Ancient Greek philosophers generally accept the claim that εὐδαιμονία is within our power to achieve, regardless of circumstance. Conversely, external goods – physical health, education, social standing – are frequently present or absent due to circumstances beyond our control. Can eudaimonism explain how more than a privileged elite can attain εὐδαιμονία when so few enjoy the requisite external goods?

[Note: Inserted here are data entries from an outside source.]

MetaCyc pathway: ethylene biosynthesis V (engineered)

27 reactions in ModelSEED biochemistry, ordered through shared intermediates.

1. rxn00256 | acetyl-CoA:oxaloacetate C-acetyltransferase (thioester-hydrolysing) | CoA + H+ + Citrate <=> H2O + Acetyl-CoA + Oxaloacetate | EC 2.3.3.1, 2.3.3.16, 2.3.3.3, 4.1.3.7; dG'0 8.6 +/- 0.5 kcal/mol (openTECR)
2. rxn00459 | 2-phospho-D-glycerate hydro-lyase (phosphoenolpyruvate-forming) | 2-Phospho-D-glycerate <=> H2O + Phosphoenolpyruvate | EC 4.2.1.11; dG'0 -0.8 +/- 0.3 kcal/mol (openTECR)
3. rxn20508 | phosphate:oxaloacetate carboxy-lyase (phosphorylating) | Phosphoenolpyruvate + H2CO3 => Phosphate + Oxaloacetate | EC 4.1.1.31; dG'0 -8.3 +/- 1.5 kcal/mol (dGPredictor)
4. rxn00974 | citrate hydro-lyase (cis-aconitate-forming) | Citrate <=> H2O + cis-Aconitate | EC 4.2.1.3, 4.2.1.4; dG'0 1.8 +/- 0.1 kcal/mol (openTECR)
5. rxn15280 | isocitrate hydro-lyase (cis-aconitate-forming) | D-threo-Isocitric acid <=> H2O + cis-Aconitate | EC 4.2.1.3; dG'0 0.4 +/- 0.1 kcal/mol (openTECR)
6. rxn01106 | 2-Phospho-D-glycerate 2,3-phosphomutase | 2-Phospho-D-glycerate <=> 3-Phosphoglycerate | EC 5.4.2.1, 5.4.2.11, 5.4.2.12; dG'0 -1.4 +/- 0.2 kcal/mol (openTECR)
7. rxn01100 | ATP:3-phospho-D-glycerate 1-phosphotransferase | ATP + 3-Phosphoglycerate <=> ADP + 1,3-Bisphospho-D-glycerate | EC 2.7.2.3; dG'0 4.9 +/- 0.3 kcal/mol (openTECR)
8. rxn00782 | D-glyceraldehyde-3-phosphate:NADP+ oxidoreductase (phosphorylating) | NADP + Phosphate + Glyceraldehyde3-phosphate <=> NADPH + H+ + 1,3-Bisphospho-D-glycerate | EC 1.2.1.13, 1.2.1.59; dG'0 0.3 +/- 1.5 kcal/mol (dGPredictor)
9. rxn01334 | Sedoheptulose 1,7-bisphosphate D-glyceraldehyde-3-phosphate-lyase | Sedoheptulose 1,7-bisphosphate <=> Glycerone-phosphate + D-Erythrose4-phosphate | EC 4.1.2.-, 4.1.2.13; dG'0 4.1 +/- 0.7 kcal/mol (eQuilibrator)
10. rxn15116 | beta-D-fructose-1,6-bisphosphate D-glyceraldehyde-3-phosphate-lyase (glycerone-phosphate-forming) | beta-D-Fructose 1,6-bisphosphate <=> Glycerone-phosphate + Glyceraldehyde3-phosphate | EC 4.1.2.13; dG'0 5.6 +/- 0.5 kcal/mol (openTECR)
11. rxn00747 | D-glyceraldehyde-3-phosphate aldose-ketose-isomerase | Glyceraldehyde3-phosphate <=> Glycerone-phosphate | EC 5.3.1.1; dG'0 -1.9 +/- 0.1 kcal/mol (openTECR)
12. rxn01345 | Sedoheptulose 1,7-bisphosphate 1-phosphohydrolase | H2O + Sedoheptulose 1,7-bisphosphate => Phosphate + Sedoheptulose7-phosphate | EC 3.1.3.11, 3.1.3.37; dG'0 -4.2 +/- 0.8 kcal/mol (eQuilibrator)
13. rxn01200 | Sedoheptulose-7-phosphate:D-glyceraldehyde-3-phosphate glycolaldehyde transferase | Glyceraldehyde3-phosphate + Sedoheptulose7-phosphate <=> ribose-5-phosphate + D-Xylulose5-phosphate | EC 2.2.1.1; dG'0 0.3 +/- 0.3 kcal/mol (openTECR)
14. rxn00777 | D-ribose-5-phosphate aldose-ketose-isomerase | ribose-5-phosphate <=> D-Ribulose5-phosphate | EC 5.3.1.6; dG'0 0.7 +/- 0.3 kcal/mol (openTECR)
15. rxn01111 | ATP:D-ribulose-5-phosphate 1-phosphotransferase | ATP + D-Ribulose5-phosphate <=> ADP + H+ + D-Ribulose 1,5-bisphosphate | EC 2.7.1.19; dG'0 -3.1 +/- 1.5 kcal/mol (dGPredictor)
16. rxn00018 | 3-phospho-D-glycerate carboxy-lyase (dimerizing; D-ribulose-1,5-bisphosphate-forming) | H2O + CO2 + D-Ribulose 1,5-bisphosphate <=> 2 H+ + 2 3-Phosphoglycerate | EC 4.1.1.39
17. rxn15022 | Isocitrate:NADP+ oxidoreductase (decarboxylating) | NADP + D-threo-Isocitric acid <=> NADPH + CO2 + 2-Oxoglutarate | EC 1.1.1.42
18. rxn16626 | 2-oxoglutarate:oxygen oxidoreductase (decarboxylating, ethylene-forming) | O2 + 2-Oxoglutarate + 2 H+ => H2O + 3 CO2 + Ethylene | EC 1.13.12.19
19. rxn15494 | beta-D-Fructose 1,6-bisphosphate 1-phosphohydrolase | H2O + beta-D-Fructose 1,6-bisphosphate <=> Phosphate + beta-D-Fructose 6-phosphate | EC 3.1.3.11; dG'0 -2.7 +/- 1.1 kcal/mol (openTECR)
20. rxn15271 | beta-D-Fructose 6-phosphate:D-glyceraldehyde-3-phosphate glycolaldehyde transferase | Glyceraldehyde3-phosphate + beta-D-Fructose 6-phosphate <=> D-Xylulose5-phosphate + D-Erythrose4-phosphate | EC 2.2.1.1; dG'0 1.8 +/- 0.4 kcal/mol (openTECR)
21. rxn01116 | D-Ribulose-5-phosphate 3-epimerase | D-Ribulose5-phosphate <=> D-Xylulose5-phosphate | EC 5.1.3.1; dG'0 -0.2 +/- 0.3 kcal/mol (openTECR)
22. rxn17196 | TPNH-ferredoxin reductase | NADP + H+ + 2 Reduced-ferredoxins <=> NADPH + 2 Oxidized-ferredoxins | EC 1.18.1.2
23. rxn42904 | unnamed reaction | Oxidized-Plastocyanins [inside] + Reduced-ferredoxins [outside] <=> hn [inside] + Oxidized-ferredoxins [outside] + Plastocyanin-Reduced [inside] | EC 1.97.1.12
24. rxn20632 | H2O:plastoquinone reductase (light-dependent) | 2 H2O + 2 Plastoquinone A + 4 hn <=> O2 + 2 Plastoquinol-9 | EC 1.10.3.9
25. rxn20595 | plastoquinol-plastocyanin reductase | Plastoquinol-9 + 2 Oxidized-Plastocyanins <=> 2 H+ + Plastoquinone A + 2 Plastocyanin-Reduced | EC 1.10.9.1, 1.10.99.1
26. rxn46370 | unnamed reaction | O2 [inside] + 4 H+ [inside] + 2 Plastoquinol-9 [inside] <=> 2 H2O [inside] + 4 H+ [outside] + 2 Plastoquinone A [inside] + hn [inside] | EC 1.10.3.9
27. rxn47815 | unnamed reaction | 2 H+ [outside] + Plastoquinol-9 [inside] + 2 Oxidized-Plastocyanins [inside] <=> 4 H+ [inside] + Plastoquinone A [inside] + 2 Plastocyanin-Reduced [inside] | EC 7.1.1.f

Classes: Ethylene Biosynthesis; Plant Hormone Biosynthesis; Hormone Biosynthesis; Generation of Precursor Metabolite and Energy

Contains: Calvin-Benson-Bassham cycle; oxygenic photosynthesis; pentose phosphate pathway (partial); photosynthesis light reactions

A satisfactory account of the relation between external goods and well-being must accommodate both the insight that there is an essential connection between prosperity and the flourishing life and that there is a real sense in which εὐδαιμονία is a self-sufficient concept. The «applied intellectualist» interpretation of eudaimonism defended here accommodates important insights of several ancient Greek traditions: Aristotle’s account of human nature, specifically the role of external goods as necessary preconditions for leading a human life; Socratic and Stoic analysis that external goods are necessary constituents of moral action; and Plato’s commitment to a criterion for judging the compatibility of external prosperity with a life of εὐδαιμονία.
This text provides a comprehensive linguistic and ethical analysis of key terms and arguments across several centuries of ancient Greek ethical thought on this fascinating topic, making it an excellent foundation for an upper-division undergraduate seminar in ancient Greek ethics, virtue ethics, or applied ethics.